== Data ==
────────────────

Organism: Homo sapiens
Source: UniBind robust binding sites
Method: ChIP-seq peaks with a well-placed motif match, within 1000 bases of a transcription start site; from most of the collection's experiments

Genes with a site, most supported first (2441):
ZBTB17 ARID1A GPATCH3 SFPQ NCDN KIAA0319L TMEM69 MTF2 STRIP1 LOC105378895 VANGL2 POU2F1 NTMT2 RPL23AP18 COX20 BX323046.2 EPC1 EPC1-AS1 ENSG00000233825 CCAR1 GHITM FRA10AC1 FAM204A LINC00867 IKZF5
ACADSB PPFIBP2 ENSG00000254789 CAPRIN1 COMMD9 LOC105369376 RSF1 AAMDC ARID2 ENSG00000289229 RACGAP1 PPP1R12A CRADD PLXNC1-AS1 SUCLA2 CLN3 ENSG00000261832 ZNF688 AC002310.2 UBE2G1 MED24 TMEM101 ENSG00000262001 ENSG00000267530 LOC101928450
NOP53 CARD8 CARD8-AS1 SPHK2 AC022154.1 FUZ AKT1S1 ZNF175 ENSG00000289967 ZNF649 ZNF614 TRIB2 KDM3A BCL2L11 LINC01101 AC104088.3 AC079354.3 MRPL44 PTMA SHLD1 LINC00261 TM9SF4 AP001407.1 HMGN1 UFD1
CDC45 Z82244.1 MKRN2 RAF1 RPL29 DCP1A ALCAM ENSG00000278072 MRPL3 LOC105374114 NDUFB5 MRPL47 ENSG00000288698 ENOPH1 HNRNPDL SLC39A8 GSTCD INTS12 MIR302C MIR302D MIR302A MIR302CHG MIR302B GATB AC019193.3
ENSG00000286970 KCNN2 MACROH2A1 AC026691.1 ZNF300 TTC1 Y_RNA MAML1 SYNCRIP ENSG00000271793 ENSG00000169075 ELAPOR2 ADAM28 THAP1 ENSG00000286837 LOC124901966 TYW2 ZFP37 GTF3C5 LOC105376306 MTND2P28 MTND1P23 THAP3 ENSG00000232663 C1orf167
MIR1290 ZBTB40 PNRC2 RCAN3 AL020996.3 STMN1 MIR3917 LIN28A GMEB1 RBBP4 TSLIG1 STK40 NFYC HYI HYI-AS1 MMACHC CCDC163 ENSG00000290466 COA7 LOC124900439 AL592431.1 RPL19P3 ENSG00000228056 WLS AC105271.1
SLC25A24 AL359258.2 ENSG00000280186 CHIAP2 OLFML3 RNVU1-19 AC253572.2 UBE2D3P3 SNX27 CELF3 SPRR2D ILF2 RPS27 FLAD1 SLC25A44 GPATCH4 DEDD USP21 AL590714.1 HSPA6 CACYBP LOC105371622 RASAL2 RGS2-AS1 RBBP5
AL606753.2 ENSG00000225712 H3-3A ENSG00000272562 LINC02815 TRIM67-AS1 LINC02961 HNRNPU BX323046.1 SMYD3 AKR1C8 DCLRE1C MEIG1 ARL5B BAMBI CREM AL392046.1 CEP164P1 KAT6B SH2D4B WAPL WAPL-DT KIF20B AL157400.3 SCD
ENSG00000231188 PPRC1 CUEDC2 SHOC2 BBIP1 TIAL1 MCMBP LINC02641 VENTX CNGA4 RNA5SP330 ZNF143 ZNF143-AS1 ZBED5 ZBED5-AS1 MICAL2 AC013762.1 TSG101 ENSG00000289499 ENSG00000254465 ELP4 IMMP1L LOC101929918 AC068205.2 RPL7AP79
MDK ZNF408 ARHGAP1 CSTPP1 CPSF7 SDHAF2 ENSG00000256591 AP003064.2 MALAT1 CFL1 BANF1 EIF1AD KMT5B FGF19 LINC02756 ENSG00000245552 ENSG00000255039 MSANTD4 AP001781.1 LNC-RHL1 APOA1 RN7SL828P VPS11 LOC124902769 RPUSD4
SIRAL1 ENSG00000257271 AC005343.1 VWF ACSM4 NECAP1 ENSG00000279865 GPR19 DDX47 LINC02955 AC019209.1 FAR2-AS1 RNU6-1069P ANO6 ENSG00000273015 SENP1 PFKM ENSG00000258017 TUBA1C FAM186A RPL32P26 ENSG00000257847 PAFAH1B2P2 AC016152.1 ENSG00000283052
HCFC2 GLT8D2 PWP1 RNA5SP373 DDX54 RITA1 PSMD9 ENSG00000256950 AC069503.4 LOC105370047 LINC02418 AC055717.2 ZNF268 SACS LOC105370122 HMGB1 AL353648.1 N4BP2L2 CAB39L SETDB2 CCT5P2 MOB1AP1 RN7SL164P ENSG00000285448 DAOA
ENSG00000272274 SALL2 TRAJ57 TRAJ56 ENSG00000257179 G2E3 PPP2R3C PRORP ENSG00000258790 NKX2-1 ENSG00000253563 AL121790.2 OTX2 PLEKHG3 AL157997.1 ZFYVE26 ENSG00000274666 ACTN1 RPL24P3 SRSF5 COX16 FLVCR2 GALC DGLUCY AL118558.3
ENSG00000289482 LINC02280 GABRB3 KNL1 AC051619.7 SHF AC051619.8 ATP8B4 AC090517.2 AC009654.1 RNU5B-1 ENSG00000259347 ZSCAN2 MRPS11 MRPL46 CHD2 MIR3175 ENSG00000289464 LINC00924 AC012409.1 AC015722.1 METTL26 CARHSP1 CPPED1 GP2
VWA3A LOC105371129 ENSG00000279554 LOC105371143 CD2BP2 ENSG00000260219 ZNF747 ZNF747-DT ENSG00000261459 ZNF764 CTF1 AC135048.2 FBXL19 FBXL19-AS1 ZNF668 ZNF646 CHD9NB PSME3IP1 KATNB1 ENSG00000261227 YWHAE OVCA2 AC090617.10 MPDU1 MPDU1-AS1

────────────────

== Problem to solve ==
Above are the records. Copy the lines beginning at the one that has "MIR1290 ZBTB40 PNRC2" and ending with the one that has "SLC25A24 AL359258.2 ENSG00000280186", unchanged.

== Solution for this exercise ==
MIR1290 ZBTB40 PNRC2 RCAN3 AL020996.3 STMN1 MIR3917 LIN28A GMEB1 RBBP4 TSLIG1 STK40 NFYC HYI HYI-AS1 MMACHC CCDC163 ENSG00000290466 COA7 LOC124900439 AL592431.1 RPL19P3 ENSG00000228056 WLS AC105271.1
SLC25A24 AL359258.2 ENSG00000280186 CHIAP2 OLFML3 RNVU1-19 AC253572.2 UBE2D3P3 SNX27 CELF3 SPRR2D ILF2 RPS27 FLAD1 SLC25A44 GPATCH4 DEDD USP21 AL590714.1 HSPA6 CACYBP LOC105371622 RASAL2 RGS2-AS1 RBBP5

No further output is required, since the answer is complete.